El “Amagüestu” se celebra  habitualmente al aire libre, en plazas y calles de la ciudad y también es ya habitual, en los colegios, sobre todo  con los alumnos de menor edad. Desde hace tres décadas, la Sociedad protectora de La Balesquida  ha estado recuperando un “amagüestu” tradicional en el que, ya bien entrado el invierno, hacia diciembre,  reparte castañas y sidra dulce entre sus socios  en un festejo con música y juegos tradicionales en la Plaza de la Catedral o en la vecina Plaza de Porlier Pero también hay asociaciones vecinales que se van sumando a la celebración, en el mismo centro urbano,  como la del “Oviedo redondo” en la plaza Daoíz y Velarde, junto a El Fontán, y en los barrios, como la que se celebra en la Plaza del Conceyín, en La Corredoria, con degustación gratuita. Colegios públicos y privados del municipio también hacen su “amagüestu”  que habitualmente compaginan con actividades educativas en torno a las tradiciones asturianas o a introducciones sobre el campo y la agricultura. También la hostelería se ha ido sumando a la celebración, con jornadas especiales y platos con castaña entre sus ingredientes, sobre todo en postres. En Oviedo, en el “amagüestu” de la calle Gascona, el “Bulevar” de la sidra”, los hosteleros asan hasta una tonelada de castañas que luego venden en cucuruchos que ofrecen acompañados de un vaso de sidra dulce gratis.

Oviedeces
Esta sidra no se escancia

La sidra que acompaña a todas las celebraciones asturianas, también lo hace con el “amagüestu” pero en este caso es una sidra que no se escancia. Se trata de una “sidra dulce” y es el mosto que sale directamente del mallado (triturado) de la manzana tras su recolección en octubre y antes de pasarlo a los toneles para su fermentación.

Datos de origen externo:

EC 1.14.13.51: 6-oxocineole dehydrogenase (BRENDA)
Synonyms: 6-oxocineole oxygenase
KEGG pathways: Biosynthesis of secondary metabolites; Monoterpenoid biosynthesis
MetaCyc pathways: 1,8-cineole degradation

Protein:
- Rhodococcus, Rhodococcus C1 [Williams 1989]

Natural substrates and products:
- 6-oxocineole + NADPH + O2 -> 1,6,6-trimethyl-2,7-dioxabicyclo-[3.2.2]nonan-3-one + NADP+ + H2O (grown on 1,8-cineole or succinate as carbon source; product: this product reacts spontaneously to 3-(1-hydroxy-1-methylethyl)-6-oxoheptanoic acid and subsequently lactonizes to 4,5-dihydro-5,5-dimethyl-4-(3'-oxobutyl)-furan-2(3H)-one); Rhodococcus, Rhodococcus C1 [Williams 1989]

Substrates and products:
- no substrates: substrate analogues, i.e. (+)-camphor, (S)-(+)-carvone, cyclohexanene, 1,3-cyclohexanedione, dihydrocarvone, 2-, 3-, and 4-methylcyclohexanone, fenchone, menthone, pinan-3-one, pulegone, verbenone; Rhodococcus, Rhodococcus C1 [Williams 1989]
- 6-oxocineole + NADPH + O2 -> 1,6,6-trimethyl-2,7-dioxabicyclo-[3.2.2]nonan-3-one + NADP+ + H2O (product: this product reacts spontaneously to 3-(1-hydroxy-1-methylethyl)-6-oxoheptanoic acid and subsequently lactonizes to 4,5-dihydro-5,5-dimethyl-4-(3'-oxobutyl)-furan-2(3H)-one); Rhodococcus, Rhodococcus C1 [Williams 1989]

Cofactors:
- NADP+; Rhodococcus [Williams 1989]
- NADPH; Rhodococcus [Williams 1989]

Specific activity:
- 0.001 µmol/min/mg (succinate grown cells); Rhodococcus [Williams 1989]
- 0.3-0.4 µmol/min/mg (1,8-cineole-grown cells); Rhodococcus [Williams 1989]

pH optimum:
- 9; Rhodococcus [Williams 1989]

Stability:
- 5-10 vol% ethanol stabilizes the crude cell extract; Rhodococcus [Williams 1989]

Purification:
- partial; Rhodococcus [Williams 1989]

References:
[Williams 1989] Williams, D.R.; Trudgill, P.W.; Taylor, D.G. Metabolism of 1,8-cineole by a Rhodococcus species: Ring cleavage reactions (1989), J. Gen. Microbiol., 135, 1957-1967.
NADPH(4-)
Type: small molecule
Organism: Homo sapiens
Identifier: CHEBI:57783

Curated causal relations that act on it:
1. G6PD (Glucose-6-phosphate 1-dehydrogenase) up-regulates the quantity of NADPH(4-) (small molecule) by chemical modification.
  Evidence (PMID 24769394; Homo sapiens): The major NADPH-producing enzymes in the cell are glucose-6-phosphate dehydrogenase (G6PD) and 6-phosphogluconate dehydrogenase (6PGD) in the pentose phosphate pathway (PPP), malic enzyme (ME) in the pyruvate cycling pathway, and isocitrate dehydrogenase (IDH) in the tricarboxylic acid (TCA) cycle
2. ME1 (NADP-dependent malic enzyme) up-regulates the quantity of NADPH(4-) (small molecule) by chemical modification.
  Evidence (PMID 24769394; Homo sapiens): The major NADPH-producing enzymes in the cell are glucose-6-phosphate dehydrogenase (G6PD) and 6-phosphogluconate dehydrogenase (6PGD) in the pentose phosphate pathway (PPP), malic enzyme (ME) in the pyruvate cycling pathway, and isocitrate dehydrogenase (IDH) in the tricarboxylic acid (TCA) cycle
3. ME2 (NAD-dependent malic enzyme, mitochondrial) up-regulates the quantity of NADPH(4-) (small molecule) by chemical modification.
  Evidence (PMID 24769394; Homo sapiens): The major NADPH-producing enzymes in the cell are glucose-6-phosphate dehydrogenase (G6PD) and 6-phosphogluconate dehydrogenase (6PGD) in the pentose phosphate pathway (PPP), malic enzyme (ME) in the pyruvate cycling pathway, and isocitrate dehydrogenase (IDH) in the tricarboxylic acid (TCA) cycle
4. PGD (6-phosphogluconate dehydrogenase, decarboxylating) up-regulates the quantity of NADPH(4-) (small molecule) by chemical modification.
  Evidence (PMID 24769394; Homo sapiens): The major NADPH-producing enzymes in the cell are glucose-6-phosphate dehydrogenase (G6PD) and 6-phosphogluconate dehydrogenase (6PGD) in the pentose phosphate pathway (PPP), malic enzyme (ME) in the pyruvate cycling pathway, and isocitrate dehydrogenase (IDH) in the tricarboxylic acid (TCA) cycle
5. NADP(3-) (small molecule) up-regulates the quantity of NADPH(4-) (small molecule) as its precursor.
  Evidence (PMID 33064660; Homo sapiens): Malic enzyme 1 (ME1) is a cytosolic protein that catalyzes the conversion of malate to pyruvate while concomitantly generating NADPH from NADP.
  Evidence (PMID 34775382; Homo sapiens): 6 PG undergoes oxidative decarboxylation by 6-phosphogluconate dehydrogenase (6PGD) producing Ru5P and the second NADPH molecule.
6. AKR1B1 (Aldo-keto reductase family 1 member B1) down-regulates the quantity of NADPH(4-) (small molecule) by chemical modification.
  Evidence (PMID 7851421; Homo sapiens): Based on studies in mouse, ADKR1B1 catalyzes the conversion of alpha-D-galactose (a-Gal) to galactitol
7. FASN (Fatty acid synthase) down-regulates the quantity of NADPH(4-) (small molecule) by chemical modification.
  Evidence (PMID 15507492; Homo sapiens): Human fatty acid synthase (FAS) is a complex homodimeric (552-kDa) enzyme that regulates the de novo biosynthesis of long-chain fatty acids. This cytosolic enzyme catalyzes the formation of 16 carbon (C16) palmitate, from acetyl-coenzyme A (acetyl-CoA) and malonyl-coenzyme A (malonyl-CoA) in the presence of NADPH.
8. GMPR (GMP reductase 1) down-regulates the quantity of NADPH(4-) (small molecule) by chemical modification.
  Evidence (PMID 33369428; Homo sapiens): The human GMPR enzyme maintains the intracellular balance between the adenine and guanine nucleotide pools. The chemical reaction of this enzyme proceeds by deamination and hydride transfer steps. In deamination, the thiol group of Cys186 reacts on C2 of 5GP to form an intermediate E-XMP. In the second step, nicotinamide moves adjacent to C2 of E-XMP to allow hydride ion transfer, resulting in the production of inosine-5′-monophosphate (IMP) (Figure S4).
9. MECR (Enoyl-[acyl-carrier-protein] reductase, mitochondrial) down-regulates the quantity of NADPH(4-) (small molecule) by chemical modification.
  Evidence (PMID 18479707; Homo sapiens): The mitochondrial FAS II pathway includes a 2-enoyl thioester reductase (ETR1), also known as MECR. This enzyme (MECR/ETR1, EC 1.3.1.38) catalyzes in the fatty acid elongation cycle in the last step, which is the NADPH-dependent reduction of the Cα–Cβ double bond of the enoyl–ACP substrate molecule (Fig. 1).
10. Mitochondrial 3-oxoacyl-[acyl-carrier-protein] reductase (complex: HSD17B8, CBR4) down-regulates the quantity of NADPH(4-) (small molecule) by chemical modification.
  Evidence (PMID 25203508; Homo sapiens): 3-Ketoacyl-acyl carrier protein (ACP) reductase (KAR) catalyses the second step of the mtFAS pathway (Fig. 1). Although all the other mtFAS enzymes identified thus far are encoded by single genes, human KAR (HsKAR) is a heterotetrametric α2β2 enzyme formed by two subunits, 17β-hydroxysteroid dehydrogenase type 8 (HSD17B8 or KE6, α-subunit) and carbonyl reductase type 4 (CBR4 or SDR45C1, β-subunit)
ADAMTS16-DT (Homo sapiens): relations recorded in Comparative Toxicogenomics Database

ADAMTS16-DT is affected by triclosan [PMID 30510588]; valproic acid [PMID 26272509].
Neuronal nicotinic acetylcholine receptor complex, alpha7-beta2
Organism: Homo sapiens
Complex Portal accession: CPX-240
Also called: neuronal nicotinic cholinergic receptor complex, alpha7-beta2; ionotropic acetylcholine receptor complex; neuronal nicotinic acetylcholine-gated receptor complex; neuronal nicotinic acetylcholine-gated cation channel complex; neuronal nicotinic acetylcholine-gated receptor-channel complex; neuronal nicotinic acetylcholine-gated ion channel complex; neuronal acetylcholine receptor; alpha7-beta2
Assembly: Heteropentamer

A ligand-gated ion channel receptor complex that is sensitive to endogenous achetylcholine and exogenous agonists such as nicotine and alpha-bungarotoxin. Ligand binding causes a conformational change of the receptor resulting in the formation of a pore that is permeable to Na+ and/or Ca2+ (inward) and K+ (outward) thereby depolarising the neuron. Mediates fast, short-lived synaptic transmission of neurotransmitters but has lower activity than the alpha7 homopentamer. Found in the forebrain, hippocampus and cerebellum. Up-regulated by pro-inflammatory cytokines, such as TNF-alpha. Activity highly sensitive to beta-amyloid(1-42) peptides.

Properties: Pentamer with probable stoichiometry of 2:3. The alpha subunit always supplies the ‘plus’-side of the ligand binding interface and determines ligand affinity whilst any subunit can supply the ‘minus’-binding side which determines ligand selectivity. Has five ligand binding sides, one in each protomer interface. Each subunit has four transmembrane domains and the transmembrane domains 2 line the channel influencing channel conductance and ion selectivity. Signal sequences guide cotranslational assembly in the ER membrane. Palmitoylation of cysteine residues during assembly influence cell-specific expression on the plasma membrane. N-linked, NH2-terminal glycosylation is required for insertion into the plasma membrane. Phosphorylation of the cytoplasmic loop regulates assembly, expression and function. MW ~290 kD for pentamer.

Gene Ontology: acetylcholine binding (GO:0042166); nicotinic acetylcholine-gated receptor-channel complex (GO:0005892); membrane depolarization (GO:0051899); acetylcholine-gated cation channel activity (GO:0022848)

Components:
1. CHRNB2 processed chain (Neuronal acetylcholine receptor subunit beta-2, UniProt P17787-PRO_0000000379)
2. CHRNA7 processed chain (Neuronal acetylcholine receptor subunit alpha-7, UniProt P36544-PRO_0000000366)

Ligands: acetylcholine (CHEBI:15355); nicotine (CHEBI:18723)
Disease: Epilepsy [EFO:0000474]; 15q13.3 microdeletion syndrome [Orphanet:199318]: Characterized by a wide spectrum of neurodevelopmental disorders with no or subtle dysmorphic features. Patients present with developmental delay, mainly in speech acquisition, cognitive impairment in about half of the cases, idiopathic generalized epilepsy, neurobehavioral disorders of the autistic or psychotic spectrum. Subtle dysmorphic features may be present (down-slanting palpebral fissures, prominent nasal tip, large ears, strabismus, clinodactyly of the 5th finger, pigmented naevi). Short stature, macrocephaly and hypotonia are common. Carriers with learning difficulties in childhood often function normally in adulthood.
Rhea reactions: RHEA:32143, RHEA:73883, RHEA:32751, RHEA:28747, RHEA:29827, RHEA:29671, RHEA:29463
Evidence: biological system reconstruction evidence based on orthology evidence used in manual assertion (ECO:0005544)
References: PMID 25002271, PMID 10353988, PMID 19481063, PMID 19126755, PMID 25460185
MIR181D (microRNA 181d)
Signalling relations curated in SPIKE. Organism: Homo sapiens.

Downstream: MIR181D inhibits (-) NLK. Luciferase activity assay [Ji 2009, PMID 19585654]
Downstream: MIR181D inhibits (-) GATA6. Luciferase activity assay [Ji 2009, PMID 19585654]
Downstream: MIR181D inhibits (-) CDX2. Luciferase activity assay [Ji 2009, PMID 19585654]
Capsule polysaccharide biosynthesis in Streptococcus agalactiae serotype V (strain ATCC BAA-611 / 2603 V/R)

Class: Capsule biogenesis

Member: Tyrosine-protein phosphatase CpsB, gene cpsB (SAG1174), UniProt P0A364, EC 3.1.3.48
  O-phospho-L-tyrosyl-[protein] + H2O = L-tyrosyl-[protein] + phosphate [RHEA:10684]
  Cofactors: Mn(2+)
  Function: Dephosphorylates CpsD. Involved in the regulation of capsular polysaccharide biosynthesis (By similarity).
Member: Capsular polysaccharide biosynthesis protein CpsC, gene cpsC (SAG1173), UniProt P59221
  Location: Cell membrane; Multi-pass membrane protein
  Function: Required for CpsD phosphorylation. Involved in the regulation of capsular polysaccharide biosynthesis. May be part of a complex that directs the coordinated polymerization and export to the cell surface of the capsular polysaccharide (By similarity).
Member: Tyrosine-protein kinase CpsD, gene cpsD (SAG1172), UniProt Q9AFI1, EC 2.7.10.2
  L-tyrosyl-[protein] + ATP = O-phospho-L-tyrosyl-[protein] + ADP + H(+) [RHEA:10596]
  Regulation: Dephosphorylated and activated by CpsB.
Capsule polysaccharide biosynthesis in Staphylococcus aureus (strain MSSA476)

Class: Capsule biogenesis

Member: Capsular polysaccharide biosynthesis protein CapA, gene capA (SAS2550), UniProt Q6G610
  Location: Cell membrane; Multi-pass membrane protein
  Function: Required for the biosynthesis of type 1 capsular polysaccharide.
Ligand: CCT365623
Type: synthetic organic

Targets:
- lysyl oxidase [LOX] (inhibitor, inhibition; pIC50 6.1; human; PMID 31070916)
- lysyl oxidase like 2 [LOXL2] (inhibitor, inhibition; pIC50 5.8; human; PMID 31070916)
Candidate Homo sapiens genes, from OCR of the figure and alias matching: CTNNB1, ACTA1, F11R, ACTG1, NPR2, ACTC1, ACTG2, ACTA2, ACTB

Caption: A schematic model illustrating that CNP regulates BTB dynamics by promoting endocytosis of integral membrane proteins. This effect, coupled with degradation of proteins at the BTB possibly via the ubiquitination/lysosomal pathway under the influence of other molecules, in turn reduces the steady-state levels of integral membrane proteins at the BTB. The net result opens the BTB to facilitate preleptotene spermatocyte migration that occurs at stage VIII of the epithelial cycle. It is likely that CNP is working in concert with other molecules in the microenvironment of the seminiferous epithelium, such as TGF-β3 and TNFα, to regulate BTB dynamics.
Paper: C-type natriuretic peptide regulates blood–testis barrier dynamics in adult rat testes. Weiliang Xia, et al. Proc Natl Acad Sci U S A. 2007 Mar 6;104(10):3841-3846. PMC1820671, Fig. 5
Pathway figure: A schematic model illustrating that CNP regulates BTB dynamics by promoting endocytosis of integral membrane proteins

No tiene alcohol y de ahí que sea un consumo indicado igualmente para los niños. Se llama también “sidra del duernu” que es el recipiente de madera donde se recoge el zumo de la manzana cuando su tritura. Sanitariamente conviene que sea consumida muy reciente, y mejor a tan solo a uno o dos días de su producción. Tiene un marcado carácter artesanal.

Castaña

Oviedeces
Valduna: La mejor es vecina

La producción de castañas fue antiguamente abundante en Asturias y el fruto,  componente de la dieta de las clases más populares por su aporte de calorías. Aunque la producción fue decayendo, desde hace años hay una recuperación, apoyada, como en tantos casos en la agricultura de Asturias de las investigaciones del Servicio regional de Desarrollo Agroalimenatrio, el Serida. Aunque hay hasta once variedades de castañas autóctona con protección, las más “famosa” es la Valduna. Esta clase de castaña (gran tamaño, buen sabor y en el exterior, color rojizo y brillo como de barniz) toma su nombre de la parroquia de Valduna,. En el vecino concejo de Las Regueras, donde se celebra uno de los festivales de la castaña que se organizan en Asturias.